## Collected data
========================================================================

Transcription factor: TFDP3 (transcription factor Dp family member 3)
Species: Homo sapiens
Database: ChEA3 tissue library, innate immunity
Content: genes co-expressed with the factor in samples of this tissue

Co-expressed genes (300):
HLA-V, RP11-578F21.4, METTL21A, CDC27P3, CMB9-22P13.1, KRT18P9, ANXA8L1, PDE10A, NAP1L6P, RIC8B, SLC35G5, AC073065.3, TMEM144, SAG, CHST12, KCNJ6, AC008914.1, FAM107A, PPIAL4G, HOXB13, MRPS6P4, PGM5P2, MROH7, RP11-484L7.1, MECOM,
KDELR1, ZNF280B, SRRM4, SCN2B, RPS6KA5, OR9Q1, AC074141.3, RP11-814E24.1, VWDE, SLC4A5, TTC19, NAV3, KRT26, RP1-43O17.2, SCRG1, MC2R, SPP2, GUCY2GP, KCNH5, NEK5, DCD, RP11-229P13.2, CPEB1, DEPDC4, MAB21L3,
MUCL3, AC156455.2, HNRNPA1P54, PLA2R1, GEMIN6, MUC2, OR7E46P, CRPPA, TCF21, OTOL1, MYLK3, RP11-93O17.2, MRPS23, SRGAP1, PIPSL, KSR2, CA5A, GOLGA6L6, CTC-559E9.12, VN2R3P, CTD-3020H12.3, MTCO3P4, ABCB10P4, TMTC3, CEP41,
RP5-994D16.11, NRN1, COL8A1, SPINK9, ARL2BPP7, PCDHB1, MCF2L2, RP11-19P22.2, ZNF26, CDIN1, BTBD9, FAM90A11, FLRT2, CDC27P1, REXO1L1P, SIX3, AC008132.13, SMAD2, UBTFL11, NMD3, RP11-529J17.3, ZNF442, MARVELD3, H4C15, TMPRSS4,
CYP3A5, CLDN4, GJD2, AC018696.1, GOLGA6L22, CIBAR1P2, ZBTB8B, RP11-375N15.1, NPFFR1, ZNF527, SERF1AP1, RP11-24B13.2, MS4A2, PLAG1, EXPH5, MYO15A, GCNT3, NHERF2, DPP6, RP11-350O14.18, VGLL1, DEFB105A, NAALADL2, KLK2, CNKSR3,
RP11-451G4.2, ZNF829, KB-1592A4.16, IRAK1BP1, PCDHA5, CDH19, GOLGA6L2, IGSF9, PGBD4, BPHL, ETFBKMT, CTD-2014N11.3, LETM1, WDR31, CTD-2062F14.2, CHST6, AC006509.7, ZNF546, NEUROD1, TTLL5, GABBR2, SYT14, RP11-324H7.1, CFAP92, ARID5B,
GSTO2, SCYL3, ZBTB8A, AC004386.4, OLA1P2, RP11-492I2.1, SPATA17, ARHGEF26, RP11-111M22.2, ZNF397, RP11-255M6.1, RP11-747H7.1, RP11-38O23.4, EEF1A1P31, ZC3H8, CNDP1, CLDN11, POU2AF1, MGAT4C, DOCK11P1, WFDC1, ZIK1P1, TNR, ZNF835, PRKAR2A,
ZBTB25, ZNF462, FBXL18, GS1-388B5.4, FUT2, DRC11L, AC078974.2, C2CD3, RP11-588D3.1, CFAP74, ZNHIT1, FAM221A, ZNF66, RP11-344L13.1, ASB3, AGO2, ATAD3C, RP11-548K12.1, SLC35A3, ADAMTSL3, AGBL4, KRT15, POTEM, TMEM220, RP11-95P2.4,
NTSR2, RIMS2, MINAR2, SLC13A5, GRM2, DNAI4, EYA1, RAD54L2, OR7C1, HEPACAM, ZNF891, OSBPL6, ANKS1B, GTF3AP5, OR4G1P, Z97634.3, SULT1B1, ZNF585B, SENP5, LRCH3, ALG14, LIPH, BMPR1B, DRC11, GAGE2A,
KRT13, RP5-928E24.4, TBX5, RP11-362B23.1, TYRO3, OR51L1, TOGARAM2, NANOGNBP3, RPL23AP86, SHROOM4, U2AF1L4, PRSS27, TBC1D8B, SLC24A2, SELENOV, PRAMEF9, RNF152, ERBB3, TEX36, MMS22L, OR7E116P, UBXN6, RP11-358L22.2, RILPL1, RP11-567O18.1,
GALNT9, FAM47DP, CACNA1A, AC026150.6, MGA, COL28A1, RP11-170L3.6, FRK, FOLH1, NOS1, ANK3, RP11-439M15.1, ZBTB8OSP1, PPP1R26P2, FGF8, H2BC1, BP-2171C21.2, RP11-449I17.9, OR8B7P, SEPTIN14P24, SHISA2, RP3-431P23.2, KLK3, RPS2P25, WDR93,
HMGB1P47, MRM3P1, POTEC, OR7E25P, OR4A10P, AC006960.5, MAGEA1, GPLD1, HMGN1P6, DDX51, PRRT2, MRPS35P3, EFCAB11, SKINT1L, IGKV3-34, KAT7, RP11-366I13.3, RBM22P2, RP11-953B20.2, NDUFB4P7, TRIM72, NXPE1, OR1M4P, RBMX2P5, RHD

========================================================================

## Required action
Write down every line of the data exactly as it appears above.

## Reply
Transcription factor: TFDP3 (transcription factor Dp family member 3)
Species: Homo sapiens
Database: ChEA3 tissue library, innate immunity
Content: genes co-expressed with the factor in samples of this tissue

Co-expressed genes (300):
HLA-V, RP11-578F21.4, METTL21A, CDC27P3, CMB9-22P13.1, KRT18P9, ANXA8L1, PDE10A, NAP1L6P, RIC8B, SLC35G5, AC073065.3, TMEM144, SAG, CHST12, KCNJ6, AC008914.1, FAM107A, PPIAL4G, HOXB13, MRPS6P4, PGM5P2, MROH7, RP11-484L7.1, MECOM,
KDELR1, ZNF280B, SRRM4, SCN2B, RPS6KA5, OR9Q1, AC074141.3, RP11-814E24.1, VWDE, SLC4A5, TTC19, NAV3, KRT26, RP1-43O17.2, SCRG1, MC2R, SPP2, GUCY2GP, KCNH5, NEK5, DCD, RP11-229P13.2, CPEB1, DEPDC4, MAB21L3,
MUCL3, AC156455.2, HNRNPA1P54, PLA2R1, GEMIN6, MUC2, OR7E46P, CRPPA, TCF21, OTOL1, MYLK3, RP11-93O17.2, MRPS23, SRGAP1, PIPSL, KSR2, CA5A, GOLGA6L6, CTC-559E9.12, VN2R3P, CTD-3020H12.3, MTCO3P4, ABCB10P4, TMTC3, CEP41,
RP5-994D16.11, NRN1, COL8A1, SPINK9, ARL2BPP7, PCDHB1, MCF2L2, RP11-19P22.2, ZNF26, CDIN1, BTBD9, FAM90A11, FLRT2, CDC27P1, REXO1L1P, SIX3, AC008132.13, SMAD2, UBTFL11, NMD3, RP11-529J17.3, ZNF442, MARVELD3, H4C15, TMPRSS4,
CYP3A5, CLDN4, GJD2, AC018696.1, GOLGA6L22, CIBAR1P2, ZBTB8B, RP11-375N15.1, NPFFR1, ZNF527, SERF1AP1, RP11-24B13.2, MS4A2, PLAG1, EXPH5, MYO15A, GCNT3, NHERF2, DPP6, RP11-350O14.18, VGLL1, DEFB105A, NAALADL2, KLK2, CNKSR3,
RP11-451G4.2, ZNF829, KB-1592A4.16, IRAK1BP1, PCDHA5, CDH19, GOLGA6L2, IGSF9, PGBD4, BPHL, ETFBKMT, CTD-2014N11.3, LETM1, WDR31, CTD-2062F14.2, CHST6, AC006509.7, ZNF546, NEUROD1, TTLL5, GABBR2, SYT14, RP11-324H7.1, CFAP92, ARID5B,
GSTO2, SCYL3, ZBTB8A, AC004386.4, OLA1P2, RP11-492I2.1, SPATA17, ARHGEF26, RP11-111M22.2, ZNF397, RP11-255M6.1, RP11-747H7.1, RP11-38O23.4, EEF1A1P31, ZC3H8, CNDP1, CLDN11, POU2AF1, MGAT4C, DOCK11P1, WFDC1, ZIK1P1, TNR, ZNF835, PRKAR2A,
ZBTB25, ZNF462, FBXL18, GS1-388B5.4, FUT2, DRC11L, AC078974.2, C2CD3, RP11-588D3.1, CFAP74, ZNHIT1, FAM221A, ZNF66, RP11-344L13.1, ASB3, AGO2, ATAD3C, RP11-548K12.1, SLC35A3, ADAMTSL3, AGBL4, KRT15, POTEM, TMEM220, RP11-95P2.4,
NTSR2, RIMS2, MINAR2, SLC13A5, GRM2, DNAI4, EYA1, RAD54L2, OR7C1, HEPACAM, ZNF891, OSBPL6, ANKS1B, GTF3AP5, OR4G1P, Z97634.3, SULT1B1, ZNF585B, SENP5, LRCH3, ALG14, LIPH, BMPR1B, DRC11, GAGE2A,
KRT13, RP5-928E24.4, TBX5, RP11-362B23.1, TYRO3, OR51L1, TOGARAM2, NANOGNBP3, RPL23AP86, SHROOM4, U2AF1L4, PRSS27, TBC1D8B, SLC24A2, SELENOV, PRAMEF9, RNF152, ERBB3, TEX36, MMS22L, OR7E116P, UBXN6, RP11-358L22.2, RILPL1, RP11-567O18.1,
GALNT9, FAM47DP, CACNA1A, AC026150.6, MGA, COL28A1, RP11-170L3.6, FRK, FOLH1, NOS1, ANK3, RP11-439M15.1, ZBTB8OSP1, PPP1R26P2, FGF8, H2BC1, BP-2171C21.2, RP11-449I17.9, OR8B7P, SEPTIN14P24, SHISA2, RP3-431P23.2, KLK3, RPS2P25, WDR93,
HMGB1P47, MRM3P1, POTEC, OR7E25P, OR4A10P, AC006960.5, MAGEA1, GPLD1, HMGN1P6, DDX51, PRRT2, MRPS35P3, EFCAB11, SKINT1L, IGKV3-34, KAT7, RP11-366I13.3, RBM22P2, RP11-953B20.2, NDUFB4P7, TRIM72, NXPE1, OR1M4P, RBMX2P5, RHD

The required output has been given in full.